## Records provided
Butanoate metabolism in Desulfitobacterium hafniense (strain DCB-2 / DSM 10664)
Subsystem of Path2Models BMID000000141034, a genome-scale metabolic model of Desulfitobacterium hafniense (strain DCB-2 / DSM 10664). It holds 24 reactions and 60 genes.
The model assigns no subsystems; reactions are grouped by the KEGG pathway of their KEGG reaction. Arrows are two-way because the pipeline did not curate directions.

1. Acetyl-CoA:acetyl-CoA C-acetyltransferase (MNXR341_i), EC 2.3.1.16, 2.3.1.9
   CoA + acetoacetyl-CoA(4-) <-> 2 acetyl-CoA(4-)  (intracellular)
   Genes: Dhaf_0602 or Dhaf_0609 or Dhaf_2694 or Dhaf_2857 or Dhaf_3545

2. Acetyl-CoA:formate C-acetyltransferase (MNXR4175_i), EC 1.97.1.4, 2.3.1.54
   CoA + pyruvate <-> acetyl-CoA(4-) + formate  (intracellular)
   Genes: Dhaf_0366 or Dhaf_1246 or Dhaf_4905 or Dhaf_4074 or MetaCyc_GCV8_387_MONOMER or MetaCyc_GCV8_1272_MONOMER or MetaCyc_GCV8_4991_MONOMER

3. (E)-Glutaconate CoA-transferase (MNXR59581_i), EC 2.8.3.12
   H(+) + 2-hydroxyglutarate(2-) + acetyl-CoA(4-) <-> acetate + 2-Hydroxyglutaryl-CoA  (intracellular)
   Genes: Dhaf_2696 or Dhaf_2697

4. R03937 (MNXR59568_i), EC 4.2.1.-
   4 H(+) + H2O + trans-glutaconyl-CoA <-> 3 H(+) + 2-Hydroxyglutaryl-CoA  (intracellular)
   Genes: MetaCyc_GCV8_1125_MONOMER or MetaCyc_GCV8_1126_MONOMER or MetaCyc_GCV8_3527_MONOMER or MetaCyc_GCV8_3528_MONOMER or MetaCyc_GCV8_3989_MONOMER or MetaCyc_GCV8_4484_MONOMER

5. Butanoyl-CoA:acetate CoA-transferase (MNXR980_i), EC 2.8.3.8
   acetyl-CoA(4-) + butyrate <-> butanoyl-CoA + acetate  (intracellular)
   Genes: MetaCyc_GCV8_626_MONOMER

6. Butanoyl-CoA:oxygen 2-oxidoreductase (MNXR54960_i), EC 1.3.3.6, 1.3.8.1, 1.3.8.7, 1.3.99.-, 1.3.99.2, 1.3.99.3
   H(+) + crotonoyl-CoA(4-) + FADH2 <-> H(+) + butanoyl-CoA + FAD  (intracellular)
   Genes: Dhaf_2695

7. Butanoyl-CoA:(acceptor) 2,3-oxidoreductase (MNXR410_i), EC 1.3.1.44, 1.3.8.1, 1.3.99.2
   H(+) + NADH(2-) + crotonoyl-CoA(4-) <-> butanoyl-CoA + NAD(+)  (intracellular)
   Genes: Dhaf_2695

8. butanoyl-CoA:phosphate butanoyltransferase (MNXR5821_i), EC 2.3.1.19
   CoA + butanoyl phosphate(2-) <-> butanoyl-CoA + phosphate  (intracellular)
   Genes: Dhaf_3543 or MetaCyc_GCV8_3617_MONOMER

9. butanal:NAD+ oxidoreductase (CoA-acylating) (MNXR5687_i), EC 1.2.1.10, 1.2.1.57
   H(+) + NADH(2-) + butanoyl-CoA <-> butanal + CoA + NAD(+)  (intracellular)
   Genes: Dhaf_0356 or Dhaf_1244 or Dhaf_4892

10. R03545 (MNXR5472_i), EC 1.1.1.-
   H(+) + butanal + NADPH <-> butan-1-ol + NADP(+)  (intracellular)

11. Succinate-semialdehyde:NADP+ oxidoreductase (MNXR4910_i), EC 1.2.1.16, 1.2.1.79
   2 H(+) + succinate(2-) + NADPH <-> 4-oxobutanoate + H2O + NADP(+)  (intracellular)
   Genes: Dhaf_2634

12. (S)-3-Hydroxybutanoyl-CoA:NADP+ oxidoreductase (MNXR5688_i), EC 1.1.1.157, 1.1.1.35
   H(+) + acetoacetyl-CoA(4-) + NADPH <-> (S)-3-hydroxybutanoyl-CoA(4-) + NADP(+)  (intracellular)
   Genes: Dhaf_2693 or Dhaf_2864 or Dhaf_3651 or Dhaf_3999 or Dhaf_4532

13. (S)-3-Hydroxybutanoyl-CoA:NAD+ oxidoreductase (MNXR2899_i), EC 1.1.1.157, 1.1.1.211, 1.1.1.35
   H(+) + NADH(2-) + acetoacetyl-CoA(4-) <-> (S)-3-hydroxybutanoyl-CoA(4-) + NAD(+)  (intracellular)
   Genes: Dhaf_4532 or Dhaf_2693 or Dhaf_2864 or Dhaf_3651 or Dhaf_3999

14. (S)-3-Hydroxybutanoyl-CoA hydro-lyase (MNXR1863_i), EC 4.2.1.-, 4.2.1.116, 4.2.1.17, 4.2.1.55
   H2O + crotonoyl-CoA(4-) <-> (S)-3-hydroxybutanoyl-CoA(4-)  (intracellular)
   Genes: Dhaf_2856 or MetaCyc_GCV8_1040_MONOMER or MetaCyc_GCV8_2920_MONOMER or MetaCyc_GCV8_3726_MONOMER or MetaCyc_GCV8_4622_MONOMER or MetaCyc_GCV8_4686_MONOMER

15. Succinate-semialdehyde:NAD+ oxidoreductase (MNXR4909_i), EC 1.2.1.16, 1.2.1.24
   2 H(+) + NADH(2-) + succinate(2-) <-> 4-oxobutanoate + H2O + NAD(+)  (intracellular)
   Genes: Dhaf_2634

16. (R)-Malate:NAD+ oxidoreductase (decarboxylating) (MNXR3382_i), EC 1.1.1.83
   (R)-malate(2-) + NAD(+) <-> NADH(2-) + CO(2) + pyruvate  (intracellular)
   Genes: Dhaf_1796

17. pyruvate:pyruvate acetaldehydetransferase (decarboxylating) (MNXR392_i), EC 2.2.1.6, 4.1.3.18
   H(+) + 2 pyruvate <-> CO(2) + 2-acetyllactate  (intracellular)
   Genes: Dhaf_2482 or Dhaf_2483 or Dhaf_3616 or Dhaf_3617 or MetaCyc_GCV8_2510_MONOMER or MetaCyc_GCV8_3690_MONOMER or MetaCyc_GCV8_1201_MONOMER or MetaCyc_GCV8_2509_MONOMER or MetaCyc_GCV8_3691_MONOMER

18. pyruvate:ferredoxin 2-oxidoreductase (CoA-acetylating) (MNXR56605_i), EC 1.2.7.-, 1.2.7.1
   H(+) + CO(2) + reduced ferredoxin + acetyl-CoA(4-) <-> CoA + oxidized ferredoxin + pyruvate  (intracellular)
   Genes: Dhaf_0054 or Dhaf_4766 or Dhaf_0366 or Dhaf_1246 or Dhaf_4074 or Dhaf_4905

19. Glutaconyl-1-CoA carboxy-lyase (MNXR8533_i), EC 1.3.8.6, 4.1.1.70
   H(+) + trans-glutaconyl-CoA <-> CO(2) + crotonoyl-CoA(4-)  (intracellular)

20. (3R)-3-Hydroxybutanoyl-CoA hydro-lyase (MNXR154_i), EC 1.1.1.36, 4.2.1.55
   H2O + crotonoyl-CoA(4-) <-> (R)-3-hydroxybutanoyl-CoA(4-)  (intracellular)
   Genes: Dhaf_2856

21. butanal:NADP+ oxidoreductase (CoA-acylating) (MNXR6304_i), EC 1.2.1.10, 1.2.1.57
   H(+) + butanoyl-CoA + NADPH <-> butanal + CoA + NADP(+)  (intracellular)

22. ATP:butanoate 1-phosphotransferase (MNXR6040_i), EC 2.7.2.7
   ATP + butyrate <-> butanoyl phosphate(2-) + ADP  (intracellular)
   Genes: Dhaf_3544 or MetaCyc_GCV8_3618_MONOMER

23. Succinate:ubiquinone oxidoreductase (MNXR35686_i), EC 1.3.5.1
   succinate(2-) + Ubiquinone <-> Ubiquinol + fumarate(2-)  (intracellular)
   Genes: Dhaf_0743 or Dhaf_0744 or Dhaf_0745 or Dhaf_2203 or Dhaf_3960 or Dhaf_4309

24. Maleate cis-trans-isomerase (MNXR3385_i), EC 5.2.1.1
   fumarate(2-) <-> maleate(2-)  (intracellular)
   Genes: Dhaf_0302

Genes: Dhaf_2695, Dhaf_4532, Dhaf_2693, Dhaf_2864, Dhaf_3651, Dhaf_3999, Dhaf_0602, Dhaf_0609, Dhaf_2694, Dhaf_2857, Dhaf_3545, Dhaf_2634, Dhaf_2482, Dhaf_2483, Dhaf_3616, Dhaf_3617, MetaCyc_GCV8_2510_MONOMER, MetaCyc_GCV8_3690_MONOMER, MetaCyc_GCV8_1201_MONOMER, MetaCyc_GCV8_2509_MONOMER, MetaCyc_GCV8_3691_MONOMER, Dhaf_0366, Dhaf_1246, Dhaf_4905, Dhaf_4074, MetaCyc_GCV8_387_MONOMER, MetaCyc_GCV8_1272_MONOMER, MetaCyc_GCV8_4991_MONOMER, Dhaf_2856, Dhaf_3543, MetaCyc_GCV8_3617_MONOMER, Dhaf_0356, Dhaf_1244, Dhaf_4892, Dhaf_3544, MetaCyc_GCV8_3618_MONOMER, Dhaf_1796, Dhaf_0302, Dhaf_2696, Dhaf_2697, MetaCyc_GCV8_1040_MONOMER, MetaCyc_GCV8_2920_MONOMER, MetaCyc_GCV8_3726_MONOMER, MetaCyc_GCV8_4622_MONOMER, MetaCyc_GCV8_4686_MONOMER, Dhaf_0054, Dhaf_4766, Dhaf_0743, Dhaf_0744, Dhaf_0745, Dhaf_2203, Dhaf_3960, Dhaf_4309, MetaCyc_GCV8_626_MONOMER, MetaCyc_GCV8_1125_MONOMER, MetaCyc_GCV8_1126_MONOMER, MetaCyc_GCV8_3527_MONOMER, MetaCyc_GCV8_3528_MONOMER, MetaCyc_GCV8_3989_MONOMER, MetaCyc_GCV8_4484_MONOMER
--
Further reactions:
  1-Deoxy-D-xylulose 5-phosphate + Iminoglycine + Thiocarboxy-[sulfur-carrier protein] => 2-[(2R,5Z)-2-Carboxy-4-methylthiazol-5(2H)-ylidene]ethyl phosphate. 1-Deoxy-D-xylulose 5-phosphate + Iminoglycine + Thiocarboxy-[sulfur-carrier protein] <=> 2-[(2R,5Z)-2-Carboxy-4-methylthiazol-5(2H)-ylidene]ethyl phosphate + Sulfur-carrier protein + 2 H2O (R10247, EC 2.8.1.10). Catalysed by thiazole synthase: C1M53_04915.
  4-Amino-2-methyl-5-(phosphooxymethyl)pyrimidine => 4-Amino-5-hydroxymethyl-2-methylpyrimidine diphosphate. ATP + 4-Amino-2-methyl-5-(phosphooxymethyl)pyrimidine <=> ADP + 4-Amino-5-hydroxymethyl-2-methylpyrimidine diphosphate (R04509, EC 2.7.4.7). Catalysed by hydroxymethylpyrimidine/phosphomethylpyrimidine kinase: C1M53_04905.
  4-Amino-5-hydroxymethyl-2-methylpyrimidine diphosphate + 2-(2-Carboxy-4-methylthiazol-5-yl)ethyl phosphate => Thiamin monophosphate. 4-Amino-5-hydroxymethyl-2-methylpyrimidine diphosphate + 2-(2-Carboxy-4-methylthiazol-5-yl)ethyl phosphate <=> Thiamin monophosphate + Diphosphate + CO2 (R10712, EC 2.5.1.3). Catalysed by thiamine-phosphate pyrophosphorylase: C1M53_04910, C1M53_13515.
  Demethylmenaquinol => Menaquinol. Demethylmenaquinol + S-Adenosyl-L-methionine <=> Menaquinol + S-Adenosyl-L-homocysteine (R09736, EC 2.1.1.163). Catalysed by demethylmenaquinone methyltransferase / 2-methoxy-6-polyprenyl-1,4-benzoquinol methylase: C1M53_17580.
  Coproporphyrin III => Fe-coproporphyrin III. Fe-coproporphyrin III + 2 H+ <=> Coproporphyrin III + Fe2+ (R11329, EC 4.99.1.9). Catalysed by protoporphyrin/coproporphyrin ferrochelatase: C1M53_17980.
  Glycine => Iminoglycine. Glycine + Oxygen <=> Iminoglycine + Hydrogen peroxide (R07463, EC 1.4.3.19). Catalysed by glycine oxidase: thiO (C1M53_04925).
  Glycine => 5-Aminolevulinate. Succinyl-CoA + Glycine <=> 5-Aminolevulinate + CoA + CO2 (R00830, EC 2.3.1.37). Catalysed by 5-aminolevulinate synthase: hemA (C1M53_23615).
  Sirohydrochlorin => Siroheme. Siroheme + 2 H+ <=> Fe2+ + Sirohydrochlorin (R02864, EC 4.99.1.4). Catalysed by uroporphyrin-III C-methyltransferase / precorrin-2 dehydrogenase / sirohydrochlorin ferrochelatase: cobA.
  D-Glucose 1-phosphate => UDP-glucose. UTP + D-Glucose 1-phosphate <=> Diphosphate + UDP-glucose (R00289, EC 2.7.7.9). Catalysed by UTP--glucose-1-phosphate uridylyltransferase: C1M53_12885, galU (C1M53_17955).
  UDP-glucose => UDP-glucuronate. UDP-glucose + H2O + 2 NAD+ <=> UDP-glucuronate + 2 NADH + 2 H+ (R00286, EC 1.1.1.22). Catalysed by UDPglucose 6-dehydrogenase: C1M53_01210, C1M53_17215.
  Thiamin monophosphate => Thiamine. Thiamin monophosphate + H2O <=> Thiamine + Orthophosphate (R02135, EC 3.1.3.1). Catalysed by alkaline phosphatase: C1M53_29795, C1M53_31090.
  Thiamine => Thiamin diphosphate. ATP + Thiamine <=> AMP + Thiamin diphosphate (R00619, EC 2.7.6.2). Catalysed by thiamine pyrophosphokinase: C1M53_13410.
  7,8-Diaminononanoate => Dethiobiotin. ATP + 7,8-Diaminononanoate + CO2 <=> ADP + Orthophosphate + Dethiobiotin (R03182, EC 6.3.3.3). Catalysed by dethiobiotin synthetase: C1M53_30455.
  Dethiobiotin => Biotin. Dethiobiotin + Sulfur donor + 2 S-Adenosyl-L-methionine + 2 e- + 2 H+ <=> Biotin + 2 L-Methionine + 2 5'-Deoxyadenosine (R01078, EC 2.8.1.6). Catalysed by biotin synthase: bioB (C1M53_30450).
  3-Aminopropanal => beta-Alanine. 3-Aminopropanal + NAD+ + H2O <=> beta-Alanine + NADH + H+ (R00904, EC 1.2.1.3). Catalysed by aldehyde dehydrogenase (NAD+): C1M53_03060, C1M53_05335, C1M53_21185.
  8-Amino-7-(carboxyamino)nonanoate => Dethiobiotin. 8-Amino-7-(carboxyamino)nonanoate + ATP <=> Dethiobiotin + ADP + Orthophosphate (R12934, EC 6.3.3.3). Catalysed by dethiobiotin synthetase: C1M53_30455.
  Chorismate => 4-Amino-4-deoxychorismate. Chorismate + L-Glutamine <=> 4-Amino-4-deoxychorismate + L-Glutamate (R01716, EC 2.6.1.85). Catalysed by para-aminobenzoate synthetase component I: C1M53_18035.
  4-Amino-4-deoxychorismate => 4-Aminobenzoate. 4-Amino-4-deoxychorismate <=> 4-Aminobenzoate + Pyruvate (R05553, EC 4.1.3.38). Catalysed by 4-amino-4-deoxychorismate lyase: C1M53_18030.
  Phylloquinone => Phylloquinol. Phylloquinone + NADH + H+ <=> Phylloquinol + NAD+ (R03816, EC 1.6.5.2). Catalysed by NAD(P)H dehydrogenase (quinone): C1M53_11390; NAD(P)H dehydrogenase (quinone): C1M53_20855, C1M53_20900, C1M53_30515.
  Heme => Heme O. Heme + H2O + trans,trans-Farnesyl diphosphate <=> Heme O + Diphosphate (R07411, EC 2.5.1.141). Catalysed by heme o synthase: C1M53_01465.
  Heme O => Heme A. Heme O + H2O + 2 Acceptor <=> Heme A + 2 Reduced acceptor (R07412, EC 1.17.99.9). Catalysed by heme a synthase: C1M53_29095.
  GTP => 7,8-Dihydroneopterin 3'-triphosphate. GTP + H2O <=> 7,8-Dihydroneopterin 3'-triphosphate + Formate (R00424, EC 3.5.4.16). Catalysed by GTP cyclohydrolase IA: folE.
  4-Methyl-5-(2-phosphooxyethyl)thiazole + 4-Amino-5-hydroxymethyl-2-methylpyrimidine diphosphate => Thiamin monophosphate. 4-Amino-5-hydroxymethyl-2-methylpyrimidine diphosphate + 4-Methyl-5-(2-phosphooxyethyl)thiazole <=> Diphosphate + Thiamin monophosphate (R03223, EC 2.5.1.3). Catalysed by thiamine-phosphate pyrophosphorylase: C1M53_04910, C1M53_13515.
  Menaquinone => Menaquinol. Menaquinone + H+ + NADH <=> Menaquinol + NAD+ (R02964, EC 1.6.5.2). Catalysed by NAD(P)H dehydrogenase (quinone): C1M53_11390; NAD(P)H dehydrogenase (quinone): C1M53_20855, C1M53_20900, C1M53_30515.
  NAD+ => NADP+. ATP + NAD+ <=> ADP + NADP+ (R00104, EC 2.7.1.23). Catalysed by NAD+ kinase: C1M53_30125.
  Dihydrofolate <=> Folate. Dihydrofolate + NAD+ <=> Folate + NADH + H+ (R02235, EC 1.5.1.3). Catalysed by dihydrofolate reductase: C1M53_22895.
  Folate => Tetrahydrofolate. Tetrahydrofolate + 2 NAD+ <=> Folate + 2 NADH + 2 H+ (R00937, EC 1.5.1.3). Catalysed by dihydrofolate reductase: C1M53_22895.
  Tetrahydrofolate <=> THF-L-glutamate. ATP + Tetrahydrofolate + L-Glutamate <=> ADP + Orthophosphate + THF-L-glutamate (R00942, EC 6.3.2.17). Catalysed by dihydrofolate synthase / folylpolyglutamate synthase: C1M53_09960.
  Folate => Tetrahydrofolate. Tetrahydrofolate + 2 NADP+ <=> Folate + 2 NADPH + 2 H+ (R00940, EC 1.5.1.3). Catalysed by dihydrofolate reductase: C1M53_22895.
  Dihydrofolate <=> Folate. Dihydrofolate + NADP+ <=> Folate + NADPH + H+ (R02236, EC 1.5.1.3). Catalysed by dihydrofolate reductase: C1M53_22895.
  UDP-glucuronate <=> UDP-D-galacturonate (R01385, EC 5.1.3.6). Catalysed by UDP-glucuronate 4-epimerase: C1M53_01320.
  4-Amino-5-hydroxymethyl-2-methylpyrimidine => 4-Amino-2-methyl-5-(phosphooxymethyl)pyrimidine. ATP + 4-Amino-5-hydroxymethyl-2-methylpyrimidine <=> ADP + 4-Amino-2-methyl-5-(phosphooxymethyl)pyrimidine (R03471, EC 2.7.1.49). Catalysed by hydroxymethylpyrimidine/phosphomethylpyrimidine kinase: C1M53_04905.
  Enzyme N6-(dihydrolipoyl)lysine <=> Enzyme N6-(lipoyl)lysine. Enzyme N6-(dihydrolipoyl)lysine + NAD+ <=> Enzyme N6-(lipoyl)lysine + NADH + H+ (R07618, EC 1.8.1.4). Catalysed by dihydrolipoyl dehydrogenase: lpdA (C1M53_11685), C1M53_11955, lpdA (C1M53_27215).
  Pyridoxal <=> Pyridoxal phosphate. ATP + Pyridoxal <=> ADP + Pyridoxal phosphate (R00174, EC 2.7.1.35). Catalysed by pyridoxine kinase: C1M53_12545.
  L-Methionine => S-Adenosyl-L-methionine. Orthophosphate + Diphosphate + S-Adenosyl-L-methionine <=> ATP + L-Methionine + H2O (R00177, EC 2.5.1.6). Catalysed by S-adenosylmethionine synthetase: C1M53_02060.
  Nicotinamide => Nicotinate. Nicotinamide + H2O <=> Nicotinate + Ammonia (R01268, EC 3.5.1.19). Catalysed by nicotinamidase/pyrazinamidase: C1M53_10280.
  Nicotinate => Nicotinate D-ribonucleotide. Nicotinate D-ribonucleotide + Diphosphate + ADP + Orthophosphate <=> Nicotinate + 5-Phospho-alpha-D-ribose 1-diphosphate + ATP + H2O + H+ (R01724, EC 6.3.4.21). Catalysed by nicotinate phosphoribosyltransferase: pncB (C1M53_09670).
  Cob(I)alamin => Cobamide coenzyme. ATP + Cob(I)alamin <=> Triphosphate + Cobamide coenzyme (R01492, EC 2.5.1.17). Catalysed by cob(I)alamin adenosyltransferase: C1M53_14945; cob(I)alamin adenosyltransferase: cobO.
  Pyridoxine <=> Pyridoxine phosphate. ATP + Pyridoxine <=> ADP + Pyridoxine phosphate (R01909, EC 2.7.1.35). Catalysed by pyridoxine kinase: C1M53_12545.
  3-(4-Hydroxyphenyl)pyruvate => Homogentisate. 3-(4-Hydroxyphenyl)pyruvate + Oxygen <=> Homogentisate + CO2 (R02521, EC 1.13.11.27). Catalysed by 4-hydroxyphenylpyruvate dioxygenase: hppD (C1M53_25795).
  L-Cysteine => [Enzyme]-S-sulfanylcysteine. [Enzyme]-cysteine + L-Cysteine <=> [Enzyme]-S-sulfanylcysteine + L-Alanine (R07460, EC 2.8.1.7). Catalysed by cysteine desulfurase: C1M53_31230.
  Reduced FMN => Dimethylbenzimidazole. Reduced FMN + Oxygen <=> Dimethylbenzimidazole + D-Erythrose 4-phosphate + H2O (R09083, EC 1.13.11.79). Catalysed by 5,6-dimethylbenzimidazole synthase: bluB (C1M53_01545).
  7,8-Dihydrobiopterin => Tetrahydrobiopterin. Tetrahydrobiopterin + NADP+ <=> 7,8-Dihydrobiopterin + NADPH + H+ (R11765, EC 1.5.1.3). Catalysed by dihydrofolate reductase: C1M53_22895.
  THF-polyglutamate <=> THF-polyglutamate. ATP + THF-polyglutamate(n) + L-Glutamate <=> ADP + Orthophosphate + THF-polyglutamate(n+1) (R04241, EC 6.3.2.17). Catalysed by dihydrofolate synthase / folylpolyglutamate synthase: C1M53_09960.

## What is expected
In the entries above, restate word for word the lines between the one holding "Butanoate metabolism in" and the one holding "4 H(+) + H2O", inclusive, and nothing besides.

## Task response
Butanoate metabolism in Desulfitobacterium hafniense (strain DCB-2 / DSM 10664)
Subsystem of Path2Models BMID000000141034, a genome-scale metabolic model of Desulfitobacterium hafniense (strain DCB-2 / DSM 10664). It holds 24 reactions and 60 genes.
The model assigns no subsystems; reactions are grouped by the KEGG pathway of their KEGG reaction. Arrows are two-way because the pipeline did not curate directions.

1. Acetyl-CoA:acetyl-CoA C-acetyltransferase (MNXR341_i), EC 2.3.1.16, 2.3.1.9
   CoA + acetoacetyl-CoA(4-) <-> 2 acetyl-CoA(4-)  (intracellular)
   Genes: Dhaf_0602 or Dhaf_0609 or Dhaf_2694 or Dhaf_2857 or Dhaf_3545

2. Acetyl-CoA:formate C-acetyltransferase (MNXR4175_i), EC 1.97.1.4, 2.3.1.54
   CoA + pyruvate <-> acetyl-CoA(4-) + formate  (intracellular)
   Genes: Dhaf_0366 or Dhaf_1246 or Dhaf_4905 or Dhaf_4074 or MetaCyc_GCV8_387_MONOMER or MetaCyc_GCV8_1272_MONOMER or MetaCyc_GCV8_4991_MONOMER

3. (E)-Glutaconate CoA-transferase (MNXR59581_i), EC 2.8.3.12
   H(+) + 2-hydroxyglutarate(2-) + acetyl-CoA(4-) <-> acetate + 2-Hydroxyglutaryl-CoA  (intracellular)
   Genes: Dhaf_2696 or Dhaf_2697

4. R03937 (MNXR59568_i), EC 4.2.1.-
   4 H(+) + H2O + trans-glutaconyl-CoA <-> 3 H(+) + 2-Hydroxyglutaryl-CoA  (intracellular)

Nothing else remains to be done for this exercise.